YOUR INSTRUCTIONS: Read the data, and whenever a line holds the word "supported", report that line.

☆ ☆ ☆ ☆ ☆ ☆ ☆

Art2b (MGI:MGI:107545)
Organism: Mus musculus
Type: Gene Ontology causal activity model

Annotated activities:
- Art2b has NAD+-protein-arginine ADP-ribosyltransferase activity [direct assay: PMID 9914505]
Other statements:
- Art2b (located in extrinsic component of plasma membrane) [author statement supported by traceable reference: PMID 7547715]
- Art2b (located in membrane) [author statement supported by traceable reference: PMID 8631807]
Organism: Mus musculus

Ligands in cell-cell communication lists:
- Il1f8: listed by CellTalkDB; PMID 25673295

Receptor: Il1f5
Relations of Homo sapiens TBL1Y in Comparative Toxicogenomics Database, through Pathway Commons
Pathway Commons computed the links between genes from records about chemicals. Many just mean that two genes share a chemical or a treatment in the cited papers.

TBL1Y has its expression controlled by INS [PMID 28628672].
TBL1Y is affected by 3-isobutyl-1-methyl-7H-xanthine [PMID 28628672]; CGP 52608 [PMID 28238834]; Lactic Acid [PMID 30851411]; aflatoxin B1 [PMID 22100608]; arsenite(3-) [PMID 23974009]; benzo[a]pyrene [PMID 20064835, 26238291, 27901495]; bisphenol A [PMID 28628672]; dexamethasone [PMID 28628672]; ethyl methanesulfonate [PMID 23649840]; formaldehyde [PMID 23649840]; indometacin [PMID 28628672]; methotrexate [PMID 24449571]; methyl methanesulfonate [PMID 23649840]; valproic acid [PMID 29154799].
TBL1Y is in a complex with RORA.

☆ ☆ ☆ ☆ ☆ ☆ ☆

ANSWER BELOW:
- Art2b (located in extrinsic component of plasma membrane) [author statement supported by traceable reference: PMID 7547715]
- Art2b (located in membrane) [author statement supported by traceable reference: PMID 8631807]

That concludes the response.